**REQUIRED ACTION:** For the data below, give again exactly the lines from the one containing "lignocerate | mitochondria" through the one containing "lignocerate | peroxisome", both ends included, and no others.

**GIVEN RECORDS:**
==*==
palmitoyl-CoA hydrolase | H2O + stearoyl-CoA ⇌ CoA + H+ + stearate | mitochondria | 3.1.2.2 | ACOT7 or ACOT2 or THEM5 | 10092594, 10578051, 16103133, 16940157, 9153233
palmitoyl-CoA hydrolase | H2O + stearoyl-CoA ⇌ CoA + H+ + stearate | peroxisome | 3.1.2.2 | ACOT8 or BAAT or ACOT4 | 10092594, 10578051, 16103133, 16940157, 9153233
lysyl oxidase like (eicosanoyl-CoA) | eicosanoyl-CoA + H+ + malonyl-CoA → 3-oxodocosanoyl-CoA + CO2 + CoA | extracellular | 1.4.3.13 | LOXL2 | 10479480
(2E)-docosenoyl-CoA reduction | (2E)-docosenoyl-CoA + H+ + NADPH ⇌ docosanoyl-CoA + NADP+ | nucleus | - | - | 10479480
HIRA interacting protein (docosanoyl-CoA) | docosanoyl-CoA + H+ + malonyl-CoA → 3-oxotetracosanoyl-CoA + CO2 + CoA | nucleus | - | HIRIP3 | 10479480
palmitoyl-CoA hydrolase | eicosanoyl-CoA + H2O ⇌ CoA + eicosanoate + H+ | mitochondria | 3.1.2.2 | ACOT7 or ACOT2 | 10092594, 10578051, 16103133, 16940157, 9153233
palmitoyl-CoA hydrolase | eicosanoyl-CoA + H2O ⇌ CoA + eicosanoate + H+ | peroxisome | 3.1.2.2 | ACOT8 or BAAT or ACOT4 | 10092594, 10578051, 16103133, 16940157, 9153233
palmitoyl-CoA hydrolase | docosanoyl-CoA + H2O ⇌ behenic acid + CoA + H+ | mitochondria | 3.1.2.2 | ACOT7 or ACOT2 | 10092594, 10578051, 16103133, 16940157, 9153233
palmitoyl-CoA hydrolase | docosanoyl-CoA + H2O ⇌ behenic acid + CoA + H+ | peroxisome | 3.1.2.2 | ACOT8 or BAAT or ACOT4 | 10092594, 10578051, 16103133, 16940157, 9153233
palmitoyl-CoA hydrolase | H2O + tetracosanoyl-CoA ⇌ CoA + H+ + lignocerate | mitochondria | 3.1.2.2 | ACOT7 or ACOT2 | 10092594, 10578051, 16103133, 16940157, 9153233
palmitoyl-CoA hydrolase | H2O + tetracosanoyl-CoA ⇌ CoA + H+ + lignocerate | peroxisome | 3.1.2.2 | ACOT8 or BAAT or ACOT4 | 10092594, 10578051, 16103133, 16940157, 9153233
very-long-chain 3-oxoacyl-CoA synthase (malonyl-CoA) | H+ + malonyl-CoA + palmitoyl-CoA → 3-oxooctadecanoyl-CoA + CO2 + CoA | endoplasmic reticulum | 2.3.1.199 | ELOVL5 or ELOVL1 or ELOVL6 or ELOVL2 | 10479480
ELOVL fatty acid elongase (3-oxooctadecanoyl-CoA) | 3-oxooctadecanoyl-CoA + H+ + NADPH ⇌ 3-hydroxyoctadecanoyl-CoA + NADP+ | endoplasmic reticulum | 2.7.4.9 | ELOVL1 | 10479480
HIRA interacting protein (3-hydroxyoctadecanoyl-CoA) | 3-hydroxyoctadecanoyl-CoA ⇌ (2E)-octadecenoyl-CoA + H2O | nucleus | 2.7.4.9 | HIRIP3 | 10479480
anaphase promoting complex ((2E)-octadecenoyl-CoA) | (2E)-octadecenoyl-CoA + H+ + NADPH ⇌ NADP+ + stearoyl-CoA | nucleus | 2.7.4.6 | ANAPC11 | 10479480
acetyl-CoA C-acyltransferase (malonyl-CoA) | H+ + malonyl-CoA + palmitoleoyl-CoA → CO2 + CoA + 3-oxo-cis-9-octadecenoyl-CoA | endoplasmic reticulum | 2.3.1.16 | ELOVL5 or ELOVL1 or ELOVL6 or ELOVL2 | 10970790
ELOVL fatty acid elongase (3-oxo-cis-9-octadecenoyl-CoA) | H+ + NADPH + 3-oxo-cis-9-octadecenoyl-CoA ⇌ NADP+ + 3(S)-hydroxy-cis-9-octadecenoyl-CoA | endoplasmic reticulum | 4.2.1.17 | ELOVL1 | 10970790
ELOVL fatty acid elongase (3(S)-hydroxy-cis-9-octadecenoyl-CoA) | 3(S)-hydroxy-cis-9-octadecenoyl-CoA ⇌ H2O + trans,cis-2,9-octadecadienoyl-CoA | endoplasmic reticulum | 4.2.1.17 | ELOVL1 | 10970790, 11567032, 2114179
ELOVL fatty acid elongase (trans,cis-2,9-octadecadienoyl-CoA) | H+ + NADPH + trans,cis-2,9-octadecadienoyl-CoA ⇌ NADP+ + oleoyl-CoA | endoplasmic reticulum | 2.3.1.199 | ELOVL1 | 10970790
ELOVL fatty acid elongase (malonyl-CoA) | H+ + malonyl-CoA + oleoyl-CoA → 3-oxo-11-cis-eicosenoyl-CoA + CO2 + CoA | endoplasmic reticulum | 2.3.1.199 | ELOVL5 or ELOVL1 or ELOVL6 or ELOVL2 | 10970790
ELOVL fatty acid elongase (3-oxo-11-cis-eicosenoyl-CoA) | 3-oxo-11-cis-eicosenoyl-CoA + H+ + NADPH ⇌ 3(S)-hydroxy-11-cis-eicosenoyl-CoA + NADP+ | endoplasmic reticulum | 2.3.1.199 | ELOVL1 | 10970790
==*==
**ANSWER SECTION:**
palmitoyl-CoA hydrolase | H2O + tetracosanoyl-CoA ⇌ CoA + H+ + lignocerate | mitochondria | 3.1.2.2 | ACOT7 or ACOT2 | 10092594, 10578051, 16103133, 16940157, 9153233
palmitoyl-CoA hydrolase | H2O + tetracosanoyl-CoA ⇌ CoA + H+ + lignocerate | peroxisome | 3.1.2.2 | ACOT8 or BAAT or ACOT4 | 10092594, 10578051, 16103133, 16940157, 9153233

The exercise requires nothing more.